Finding big passions in small things
If you love your work, what do you love about it? If you haven’t found work you love, what’s kept you from finding it?
I ask these questions because it dawned on me recently that the roots of my interest in programming boil down to just a few, rather modest particulars. They are as follows.
I enjoy the constancy of organization. I love having a problem to solve and a goal of not just defining the data and logic I need, but how best to wrap this up into a digestible model. Consider all the big principles and practices that exist in the universe of programming that — at its core — are opinions on organization. Here are just a few:
- Relational database modeling
- Classes, structs, interfaces….really, any data type
- MVC, MVVM…any application pattern
- Functional, procedural, object-oriented, aspect-oriented…any style of programming
- Each of the SOLID principles
- HTML/CSS/JS (Structure, presentation, and functionality)
- CSS pre-processors
I love the craft of editing. I’d guess 90% of my time writing code is actually spent editing what’s there. It’s the best part of coding to me — to hammer something working into something working well. Then, to keep bending things into just the right shape.
- Naming things better
- Stumbling upon a pattern, then reshaping code to fit the pattern
- Encapsulating code more strictly
- Ensuring syntactic consistency
- Removing code I once thought necessary
- Revisiting and straightening out confusing logic
I’m passionate about typographic design — in particular, the spacing, heights, margins, borders and decor surrounding words. I had a strange childhood obsession with calligraphy because the artistry lied in the precision of each letter’s shape and the space between them.

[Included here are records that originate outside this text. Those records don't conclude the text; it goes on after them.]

RPL12P32 (Homo sapiens): relations recorded in Comparative Toxicogenomics Database

RPL12P32 is affected by chloropicrin [PMID 26352163]; isobutanol [PMID 29432896]; temozolomide [PMID 31758290]; tunicamycin [PMID 29453283].
Decompartmentalization leads to Increase, Mitochondrial dysfunction
Key event relationship 3147, AOP-Wiki
Upstream event: Decompartmentalization
Downstream event: Increase, Mitochondrial dysfunction

Part of:
- AOP from chemical insult to cell death (AOP 205)
MNXR186183: reaction in the MetaNetX namespace

Reaction: hydrogen sulfide + L,L-cystathionine = L-cysteine
Not balanced or not checked.
Compounds:
- hydrogen sulfide (MNXM1366460; chebi:29919), HS, charge -1, SMILES [H][S-]
- L,L-cystathionine (MNXM319; chebi:58161), C7H14N2O4S, charge 0, SMILES [NH3+][C@@H](CCSC[C@H]([NH3+])C(=O)[O-])C(=O)[O-]
- L-cysteine (MNXM738068; chebi:35235), C3H7NO2S, charge 0, SMILES [NH3+][C@@H](CS)C(=O)[O-]

The same reaction in each source database:
- ModelSEED rxn45238: L-Cysteine = H2S + L-Cystathionine
Repression of NRF2 signaling by members of the NFKB pathway
When NRF2 Talks, Who's Listening?. Nobunao Wakabayashi, et al. Antioxid Redox Signal. 2010 Dec 1;13(11):1649-1663. PMC2966480, FIG. 5

Repression of NRF2 signaling by members of the NF-κB pathway. p65 represses NRF2-dependent transcription at the ARE when phosphorylated on S276 by either competition for coactivator binding proteins or by recruiting HDAC to the ARE, which can deacetylate histone H4 and MafK.

Candidate Mus musculus genes, from OCR of the figure and alias matching: Mafk, 106821731, ac
C15814 (cpd14550) in ModelSEED biochemistry

Synonyms: Thiamine biosynthesis intermediate 5

KEGG C15814

Formed in:
- C15812 + C15813 <=> C15814 (rxn07293)
Consumed in:
- C15814 <=> C15815 (rxn07294, EC 2.7.7.73)
- 1-deoxy-D-xylulose5-phosphate + Iminoglycine + C15814 <=> 2 H2O + C15810 + 2-[(2R,5Z)-2-Carboxy-4-methylthiazol-5(2H)-ylidene]ethyl phosphate (rxn40102)
Organism: Homo sapiens
Source: PhosphoSitePlus regulatory sites

Modified sites with a known effect (1):
- K129 ubiquitylation: QLVSQVGkELLRLAY | domain RTP801_C | function: molecular association, regulation | protein binding: HSC70 (induced) | PMID 36170669

Protein: DDIT4 (DNA damage inducible transcript 4)
UniProt: Q9NX09
Reaction: H(+) (MNXM1) [side 1] + stellariose (MNXM21878) [side 1] + ADP (MNXM40333) [side 1] + phosphate (MNXM9) [side 1] = stellariose (MNXM21878) [side 2] + ATP (MNXM3) [side 1] + H2O (WATER) [side 1]
Mass and charge balanced. Transport between compartments.

The same reaction in each source database:
- ModelSEED: H2O [inside] + ATP [inside] + stellariose [outside] = ADP [inside] + Phosphate [inside] + H+ [inside] + stellariose [inside]

Names: ATP phosphohydrolase (disaccharide-importing); 3.6.3.18-RXN.ce.metaexp.CPD-12463_CPD-12463; oligosaccharide-transporting ATPase
EC numbers: 3.6.3.18 (Transferred entry: 7.5.2.2)
Source identifiers: ModelSEED rxn18500
MetaNetX MNXR174820
- [Oxygen deficiency affects lactate metabolic process] which affects the abundance of Lactic Acid, in Hep G2 Cells, Intracellular Space (PMID 34900531)
- [Oxygen deficiency affects lactate metabolic process] which affects the abundance of Lactic Acid, in Hepatocytes, Cell Line, Tumor, Intracellular Space (PMID 34900531)
- [Oxygen deficiency affects lactate metabolic process] which affects the transport of Lactic Acid, in Hep G2 Cells, Extracellular Fluid (PMID 34900531)
- [Oxygen deficiency affects lactate metabolic process] which affects the transport of Lactic Acid, in Hepatocytes, Cell Line, Tumor, Extracellular Fluid (PMID 34900531)
- [Penfluridol affects lactate metabolic process] which results in decreased abundance of Lactic Acid, in Esophagus, Cell Line, Tumor (PMID 35530161)
- PF-06840003 inhibits the reaction [[APP protein mutant form affects lactate metabolic process] which results in decreased abundance of Lactic Acid], in Hippocampus (PMID 39172838)
- PFKL protein affects the reaction [[Penfluridol affects lactate metabolic process] which results in decreased abundance of Lactic Acid], in Esophagus, Cell Line, Tumor (PMID 35530161)
- [[Plasticizers co-treated with Cosmetics co-treated with Flame Retardants co-treated with perfluorooctanoic acid co-treated with Phytoestrogens] affects lactate metabolic process] which affects the abundance of Lactic Acid, in MCF-7 Cells (PMID 33325755)
- [[potassium chromate(VI) results in increased abundance of Chromates] which affects lactate metabolic process] which results in increased abundance of Lactic Acid, in Bronchi, Epithelial Cells, Cell Line, Transformed (PMID 32006662)
- [Propofol affects lactate metabolic process] which results in increased abundance of Lactic Acid, in Ovary, Cell Line, Tumor (PMID 36207479)
- [Quercetin affects lactate metabolic process] which results in decreased abundance of Lactic Acid, in Tongue, Epithelial Cells, Cell Line, Tumor (PMID 35945655)
- RAB3C protein affects the reaction [[Citrulline affects lactate metabolic process] which results in increased abundance of Lactic Acid], in A549 Cells (PMID 38770826)
- RAB3C protein affects the reaction [[Citrulline affects lactate metabolic process] which results in increased abundance of Lactic Acid], in Lung, Cell Line, Tumor (PMID 38770826)
- [Radon affects lactate metabolic process] which results in increased abundance of Lactic Acid, in Lung, Cell Line, Intracellular Space (PMID 32198912)
- Rotenone promotes the reaction [[Asbestos, Crocidolite affects lactate metabolic process] which results in increased abundance of Lactic Acid], in Bronchi, Epithelial Cells, Cell Line, Transformed (PMID 32006662)
- Rotenone promotes the reaction [[[potassium chromate(VI) results in increased abundance of Chromates] which affects lactate metabolic process] which results in increased abundance of Lactic Acid], in Bronchi, Epithelial Cells, Cell Line, Transformed (PMID 32006662)
- Rotenone promotes the reaction [[[sodium arsenite results in increased abundance of Arsenic] which affects lactate metabolic process] which results in increased abundance of Lactic Acid], in Bronchi, Epithelial Cells, Cell Line, Transformed (PMID 32006662)
- [Sevoflurane affects lactate metabolic process] which results in increased abundance of Lactic Acid, in Ovary, Cell Line, Tumor (PMID 36207479)
- [Silybin affects lactate metabolic process] which results in decreased abundance of Lactic Acid, in Hep G2 Cells, Extracellular Fluid (PMID 34053323)
Molecular weight:
- 108000 Da (gel filtration); Acinetobacter calcoaceticus [Yeh 1981]
- 109000 Da (gel filtration); Pseudomonas putida [Yeh 1981]
- 115000 Da (gel filtration); Pseudomonas knackmussii [Kaschabek 2002]
- 24200 Da (alpha2beta2, 2 * 24200 + 2 * 25300, SDS-PAGE); Pseudomonas putida [Yeh 1981]
- 25300 Da (alpha2beta2, 2 * 24200 + 2 * 25300, SDS-PAGE); Pseudomonas putida [Yeh 1981]
- 25600 Da (alpha2beta2, 2 * 25600 + 2 * 26500, SDS-PAGE); Acinetobacter calcoaceticus [Yeh 1981]
- 26500 Da (alpha2beta2, 2 * 25600 + 2 * 26500, SDS-PAGE); Acinetobacter calcoaceticus [Yeh 1981]
- 27000 Da (alpha2beta2, 2 * 32900 + 2 * 27000, SDS-PAGE); Pseudomonas knackmussii [Kaschabek 2002]
- 32900 Da (alpha2beta2, 2 * 32900 + 2 * 27000, SDS-PAGE); Pseudomonas knackmussii [Kaschabek 2002]

pH optimum:
- 8 (assay at); Sinorhizobium meliloti [MacLean 2006]
- 8.4; Pseudomonas knackmussii [Kaschabek 2002]

Temperature optimum:
- 22-23 °C (assay at); Sinorhizobium meliloti [MacLean 2006]
- 25 °C (assay at); Pseudomonas fluorescens [Katagiri 1957]

Thermal stability:
- 22 °C (1 h, stable in the presence of DTT); Acinetobacter calcoaceticus [Yeh 1984]
- 40 °C (t1/2: 26 min); Pseudomonas putida [Yeh 1981]
- 40-45 °C (30 min, stable); Acinetobacter calcoaceticus [Yeh 1981]
- 45 °C (t1/2: 4 min); Pseudomonas putida [Yeh 1981]
- 50 °C (30 min, 10% loss of activity); Acinetobacter calcoaceticus [Yeh 1981]
- 50 °C (t1/2: 1 min); Pseudomonas putida [Yeh 1981]
- 60 °C (10 min, stable at neutral pH); Pseudomonas fluorescens [Katagiri 1957]
- 80 °C (5 min, inactivation at neutral pH); Pseudomonas fluorescens [Katagiri 1957]

Stability:
- stable for 1h at 22°C in the presence of 0.00092 mM DTT; Acinetobacter calcoaceticus [Yeh 1984]
- unstable in the absence of sulfhydryl compounds, DTT stabilizes, 80% residual activity after 5h at 0°C in 0.00086 mM DTT; Pseudomonas putida [Yeh 1984]

Storage:
- -10°C, at least 3 months; Pseudomonas fluorescens [Katagiri 1957]
- 0°C, in the presence of DTT, 20% loss of activity within 5 h; Pseudomonas putida, Acinetobacter calcoaceticus [Yeh 1984]

Cloning:
- expressed in Escherichia coli DH5alpha cells; Pseudomonas putida [Okamura-Abe 2016]
- genes SMb20587 and SMb20588, i.e. pcaI and pcaJ organized in an operon with a putative beta-ketoadipyl-CoA thiolase gene pcaF, the expression of the pcaIJF operon is regulated by an IclR-type transcriptional regulator, SMb20586, i.e. pcaR, DNA and amino acid sequence determination and analysis, genetic organization and regulation, overview, subcloning and expression of the enzyme in Escherichia coli; Sinorhizobium meliloti [MacLean 2006]
- pcaI and pcaJ-genes encoding the two subunits of the enzyme; Pseudomonas knackmussii [Gobel 2002]
- pcaI and pcaJ-genes encoding the two subunits of the enzyme, expressed in Escherichia coli; Pseudomonas putida [Parales 1992]

Purification:
- partial; Pseudomonas fluorescens [Katagiri 1957]
- transferase I; Acinetobacter calcoaceticus [Yeh 1981]
Doxorubicin-Induced Cardiotoxicity May Be Alleviated by Bone Marrow Mesenchymal Stem Cell-Derived Exosomal lncRNA via Inhibiting Inflammation
Doxorubicin-Induced Cardiotoxicity May Be Alleviated by Bone Marrow Mesenchymal Stem Cell-Derived Exosomal lncRNA via Inhibiting Inflammation. Chao Tian, et al. J Inflamm Res. 2022;15:4467-4486. PMC9365022, F5

The crucial signaling pathways. (A) The chemokine signaling pathway. (B) The cellular senescence signaling pathway. (C) The mTOR signaling pathway. (D) The p53 signaling pathway.

Automatic matches of the figure's words to Homo sapiens gene names (unchecked): SHE, NEB, LIPI, HLA-H, ATM, TRA, PERP, GLA
Automatic matches of the figure's words to Mus musculus gene names (unchecked): tor, She, Neb, Lipi, Atm, gs, Gs, cy, Perp, Gla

In the late 90s, my venture into programming started with web design. I bastardized table layouts like we all did back then. But, despite all the standards sins committed then, that kind of design unearthed a long-dormant obsession I had with typographic design.
And design for me doesn’t just end on the product. I also carry that over into the editing process. I’ll spend time solely cleaning up indentations and line breaks. Call it programmatic OCD — but it’s enjoyable for me. Every time I open up my IDE, I look at the typographic design of the code as well.
The real reasons I love to code are basic. But they’ve helped me become, I hope, a good programmer over these past two decades. Because, along the way, I’ve gotten better at all the other stuff around programming (performance bottlenecks, caching strategies, and memory management just to name a few) that I either wouldn’t enjoy in isolation or have the drive to improve upon. It’s because I know what parts of the job I really love that keep me interested in the topic as a whole.
If you haven’t found the thing you love doing, it may be that you’re focusing too hard at the things that don’t speak to you immediately rather than hanging on tightly to the things that do.